280 Dans chacune des deux affaires, la Commission et l’intervenante ont succombé pour l’essentiel et les requérantes ont conclu à leur condamnation aux dépens. Dans ces conditions, il y a lieu, d’une part, de condamner la Commission à supporter, outre ses propres dépens, ceux exposés par les requérantes, à l’exception de ceux afférents aux interventions, et, d’autre part, de condamner l’intervenante à supporter, outre ses propres dépens, ceux que les requérantes ont exposés en raison des interventions.

Par ces motifs,

LE TRIBUNAL (dixième chambre élargie)

déclare et arrête :

1) Les affaires T 30/19 et T 72/19 sont jointes aux fins de l’arrêt.

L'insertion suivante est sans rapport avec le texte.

- H2O + Cpd1G-774 ⇌ Orthophosphate + Cpd1G-1354 in the  Bundle sheath cytosol. MR00783[c], encoded by LOC100285860 or LOC103634695 or LOC100285860 or GRMZM2G019898 or LOC100285860 or LOC100501482 or LOC100285860 or ra3 or LOC100285860 or LOC103627072 or LOC100285860 or LOC100216724 or LOC100285860 or LOC103653427 or LOC100285860 or LOC103654185 or LOC100285860 or LOC100280165 or LOC100285860 or LOC103647093 or LOC100285860 or LOC100191265 or LOC100285860 or LOC100217143 or LOC100285860 or LOC103643324 or LOC103634695 or GRMZM2G019898 or LOC103634695 or LOC100501482 or LOC103634695 or ra3 or LOC103634695 or LOC103627072 or LOC103634695 or LOC100216724 or LOC103634695 or LOC103653427 or LOC103634695 or LOC103654185 or LOC103634695 or LOC100280165 or LOC103634695 or LOC103647093 or LOC103634695 or LOC100191265 or LOC103634695 or LOC100217143 or LOC103634695 or LOC103643324 or GRMZM2G019898 or LOC100501482 or GRMZM2G019898 or ra3 or GRMZM2G019898 or LOC103627072 or GRMZM2G019898 or LOC100216724 or GRMZM2G019898 or LOC103653427 or GRMZM2G019898 or LOC103654185 or GRMZM2G019898 or LOC100280165 or GRMZM2G019898 or LOC103647093 or GRMZM2G019898 or LOC100191265 or GRMZM2G019898 or LOC100217143 or GRMZM2G019898 or LOC103643324 or LOC100501482 or ra3 or LOC100501482 or LOC103627072 or LOC100501482 or LOC100216724 or LOC100501482 or LOC103653427 or LOC100501482 or LOC103654185 or LOC100501482 or LOC100280165 or LOC100501482 or LOC103647093 or LOC100501482 or LOC100191265 or LOC100501482 or LOC100217143 or LOC100501482 or LOC103643324 or ra3 or LOC103627072 or ra3 or LOC100216724 or ra3 or LOC103653427 or ra3 or LOC103654185 or ra3 or LOC100280165 or ra3 or LOC103647093 or ra3 or LOC100191265 or ra3 or LOC100217143 or ra3 or LOC103643324 or LOC103627072 or LOC100216724 or LOC103627072 or LOC103653427 or LOC103627072 or LOC103654185 or LOC103627072 or LOC100280165 or LOC103627072 or LOC103647093 or LOC103627072 or LOC100191265 or LOC103627072 or LOC100217143 or LOC103627072 or LOC103643324 or LOC100216724 or LOC103653427 or LOC100216724 or LOC103654185 or LOC100216724 or LOC100280165 or LOC100216724 or LOC103647093 or LOC100216724 or LOC100191265 or LOC100216724 or LOC100217143 or LOC100216724 or LOC103643324 or LOC103653427 or LOC103654185 or LOC103653427 or LOC100280165 or LOC103653427 or LOC103647093 or LOC103653427 or LOC100191265 or LOC103653427 or LOC100217143 or LOC103653427 or LOC103643324 or LOC103654185 or LOC100280165 or LOC103654185 or LOC103647093 or LOC103654185 or LOC100191265 or LOC103654185 or LOC100217143 or LOC103654185 or LOC103643324 or LOC100280165 or LOC103647093 or LOC100280165 or LOC100191265 or LOC100280165 or LOC100217143 or LOC100280165 or LOC103643324 or LOC103647093 or LOC100191265 or LOC103647093 or LOC100217143 or LOC103647093 or LOC103643324 or LOC100191265 or LOC100217143 or LOC100191265 or LOC103643324 or LOC100217143 or LOC103643324.
- H2O + Cpd1G-773 ⇌ Orthophosphate + Cpd1G-1353 in the  Bundle sheath cytosol. MR00782[c], encoded by LOC100285860 or LOC103634695 or LOC100285860 or GRMZM2G019898 or LOC100285860 or LOC100501482 or LOC100285860 or ra3 or LOC100285860 or LOC103627072 or LOC100285860 or LOC100216724 or LOC100285860 or LOC103653427 or LOC100285860 or LOC103654185 or LOC100285860 or LOC100280165 or LOC100285860 or LOC103647093 or LOC100285860 or LOC100191265 or LOC100285860 or LOC100217143 or LOC100285860 or LOC103643324 or LOC103634695 or GRMZM2G019898 or LOC103634695 or LOC100501482 or LOC103634695 or ra3 or LOC103634695 or LOC103627072 or LOC103634695 or LOC100216724 or LOC103634695 or LOC103653427 or LOC103634695 or LOC103654185 or LOC103634695 or LOC100280165 or LOC103634695 or LOC103647093 or LOC103634695 or LOC100191265 or LOC103634695 or LOC100217143 or LOC103634695 or LOC103643324 or GRMZM2G019898 or LOC100501482 or GRMZM2G019898 or ra3 or GRMZM2G019898 or LOC103627072 or GRMZM2G019898 or LOC100216724 or GRMZM2G019898 or LOC103653427 or GRMZM2G019898 or LOC103654185 or GRMZM2G019898 or LOC100280165 or GRMZM2G019898 or LOC103647093 or GRMZM2G019898 or LOC100191265 or GRMZM2G019898 or LOC100217143 or GRMZM2G019898 or LOC103643324 or LOC100501482 or ra3 or LOC100501482 or LOC103627072 or LOC100501482 or LOC100216724 or LOC100501482 or LOC103653427 or LOC100501482 or LOC103654185 or LOC100501482 or LOC100280165 or LOC100501482 or LOC103647093 or LOC100501482 or LOC100191265 or LOC100501482 or LOC100217143 or LOC100501482 or LOC103643324 or ra3 or LOC103627072 or ra3 or LOC100216724 or ra3 or LOC103653427 or ra3 or LOC103654185 or ra3 or LOC100280165 or ra3 or LOC103647093 or ra3 or LOC100191265 or ra3 or LOC100217143 or ra3 or LOC103643324 or LOC103627072 or LOC100216724 or LOC103627072 or LOC103653427 or LOC103627072 or LOC103654185 or LOC103627072 or LOC100280165 or LOC103627072 or LOC103647093 or LOC103627072 or LOC100191265 or LOC103627072 or LOC100217143 or LOC103627072 or LOC103643324 or LOC100216724 or LOC103653427 or LOC100216724 or LOC103654185 or LOC100216724 or LOC100280165 or LOC100216724 or LOC103647093 or LOC100216724 or LOC100191265 or LOC100216724 or LOC100217143 or LOC100216724 or LOC103643324 or LOC103653427 or LOC103654185 or LOC103653427 or LOC100280165 or LOC103653427 or LOC103647093 or LOC103653427 or LOC100191265 or LOC103653427 or LOC100217143 or LOC103653427 or LOC103643324 or LOC103654185 or LOC100280165 or LOC103654185 or LOC103647093 or LOC103654185 or LOC100191265 or LOC103654185 or LOC100217143 or LOC103654185 or LOC103643324 or LOC100280165 or LOC103647093 or LOC100280165 or LOC100191265 or LOC100280165 or LOC100217143 or LOC100280165 or LOC103643324 or LOC103647093 or LOC100191265 or LOC103647093 or LOC100217143 or LOC103647093 or LOC103643324 or LOC100191265 or LOC100217143 or LOC100191265 or LOC103643324 or LOC100217143 or LOC103643324.
- H2O + Cpd1G-772 ⇌ Orthophosphate + Cpd1G-1346 in the  Bundle sheath cytosol. MR00781[c], encoded by LOC100285860 or LOC103634695 or LOC100285860 or GRMZM2G019898 or LOC100285860 or LOC100501482 or LOC100285860 or ra3 or LOC100285860 or LOC103627072 or LOC100285860 or LOC100216724 or LOC100285860 or LOC103653427 or LOC100285860 or LOC103654185 or LOC100285860 or LOC100280165 or LOC100285860 or LOC103647093 or LOC100285860 or LOC100191265 or LOC100285860 or LOC100217143 or LOC100285860 or LOC103643324 or LOC103634695 or GRMZM2G019898 or LOC103634695 or LOC100501482 or LOC103634695 or ra3 or LOC103634695 or LOC103627072 or LOC103634695 or LOC100216724 or LOC103634695 or LOC103653427 or LOC103634695 or LOC103654185 or LOC103634695 or LOC100280165 or LOC103634695 or LOC103647093 or LOC103634695 or LOC100191265 or LOC103634695 or LOC100217143 or LOC103634695 or LOC103643324 or GRMZM2G019898 or LOC100501482 or GRMZM2G019898 or ra3 or GRMZM2G019898 or LOC103627072 or GRMZM2G019898 or LOC100216724 or GRMZM2G019898 or LOC103653427 or GRMZM2G019898 or LOC103654185 or GRMZM2G019898 or LOC100280165 or GRMZM2G019898 or LOC103647093 or GRMZM2G019898 or LOC100191265 or GRMZM2G019898 or LOC100217143 or GRMZM2G019898 or LOC103643324 or LOC100501482 or ra3 or LOC100501482 or LOC103627072 or LOC100501482 or LOC100216724 or LOC100501482 or LOC103653427 or LOC100501482 or LOC103654185 or LOC100501482 or LOC100280165 or LOC100501482 or LOC103647093 or LOC100501482 or LOC100191265 or LOC100501482 or LOC100217143 or LOC100501482 or LOC103643324 or ra3 or LOC103627072 or ra3 or LOC100216724 or ra3 or LOC103653427 or ra3 or LOC103654185 or ra3 or LOC100280165 or ra3 or LOC103647093 or ra3 or LOC100191265 or ra3 or LOC100217143 or ra3 or LOC103643324 or LOC103627072 or LOC100216724 or LOC103627072 or LOC103653427 or LOC103627072 or LOC103654185 or LOC103627072 or LOC100280165 or LOC103627072 or LOC103647093 or LOC103627072 or LOC100191265 or LOC103627072 or LOC100217143 or LOC103627072 or LOC103643324 or LOC100216724 or LOC103653427 or LOC100216724 or LOC103654185 or LOC100216724 or LOC100280165 or LOC100216724 or LOC103647093 or LOC100216724 or LOC100191265 or LOC100216724 or LOC100217143 or LOC100216724 or LOC103643324 or LOC103653427 or LOC103654185 or LOC103653427 or LOC100280165 or LOC103653427 or LOC103647093 or LOC103653427 or LOC100191265 or LOC103653427 or LOC100217143 or LOC103653427 or LOC103643324 or LOC103654185 or LOC100280165 or LOC103654185 or LOC103647093 or LOC103654185 or LOC100191265 or LOC103654185 or LOC100217143 or LOC103654185 or LOC103643324 or LOC100280165 or LOC103647093 or LOC100280165 or LOC100191265 or LOC100280165 or LOC100217143 or LOC100280165 or LOC103643324 or LOC103647093 or LOC100191265 or LOC103647093 or LOC100217143 or LOC103647093 or LOC103643324 or LOC100191265 or LOC100217143 or LOC100191265 or LOC103643324 or LOC100217143 or LOC103643324.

2) Le règlement d’exécution (UE) 2018/1579 de la Commission, du 18 octobre 2018, instituant un droit antidumping définitif, portant perception définitive du droit provisoire institué sur les importations de certains pneumatiques neufs ou rechapés, en caoutchouc, du type utilisé pour les autobus ou camions, ayant un indice de charge supérieur à 121 et originaires de la République populaire de Chine, et abrogeant le règlement d’exécution (UE) 2018/163, est annulé, en tant qu’il institue des droits antidumping définitifs sur les importations des produits fabriqués par les producteurs-exportateurs suivants :

– Chaoyang Long March Tyre Co. Ltd ;

– Triangle Tyre Co. Ltd ;

– Shandong Wanda Boto Tyre Co. Ltd ;

– Qingdao Doublestar Tire Industrial Co. Ltd ;

– Ningxia Shenzhou Tire Co. Ltd ;

– Guizhou Tyre Co. Ltd ;

– Aeolus Tyre Co. Ltd ;

– Shandong Huasheng Rubber Co. Ltd ;

– Chongqing Hankook Tire Co. Ltd ;

– Prinx Chengshan (Shandong) Tire Co. Ltd ;

– Jiangsu Hankook Tire Co. Ltd ;

– Shandong Linglong Tire Co. Ltd ;

– Shandong Jinyu Tire Co., Ltd ;

– Sailun Jinyu Group Co. Ltd ;

– Shandong Kaixuan Rubber Co. Ltd ;

– Weifang Yuelong Rubber Co. Ltd ;

– Weifang Shunfuchang Rubber And Plastic Products Co. Ltd ;

– Shandong Hengyu Science & Technology Co. Ltd ;

– Jiangsu General Science Technology Co. Ltd ;

– Double Coin Group (Jiang Su) Tyre Co. Ltd ;

– Hefei Wanli Tire Co. Ltd ;

– Giti Tire (Anhui) Company Ltd ;

– Giti Tire (Fujian) Company Ltd ;

– Giti Tire (Hualin) Company Ltd ;

– Giti Tire (Yinchuan) Company Ltd ;

– Qingdao GRT Rubber Co. Ltd.

3) Le règlement d’exécution (UE) 2018/1690 de la Commission, du 9 novembre 2018, instituant un droit compensateur définitif sur les importations de certains pneumatiques neufs ou rechapés, en caoutchouc, du type utilisé pour les autobus ou camions, ayant un indice de charge supérieur à 121 et originaires de la République populaire de Chine et modifiant le règlement d’exécution 2018/1579, est annulé, en tant qu’il institue des droits compensateurs définitifs sur les importations des produits fabriqués par les producteurs-exportateurs énumérés au point 2 du dispositif du présent arrêt, d’une part, et par Zhongce Rubber Group Co., Ltd, d’autre part.

4) Le surplus des conclusions des recours est rejeté.

5) La Commission européenne est condamnée à supporter, outre ses propres dépens, ceux exposés par China Rubber Industry Association (CRIA) et China Chamber of Commerce of Metals, Minerals & Chemicals Importers & Exporters (CCCMC), à l’exception de ceux afférents aux interventions.

6) Marangoni SpA est condamnée à supporter, outre ses propres dépens, ceux exposés par CRIA et CCCMC en raison des interventions.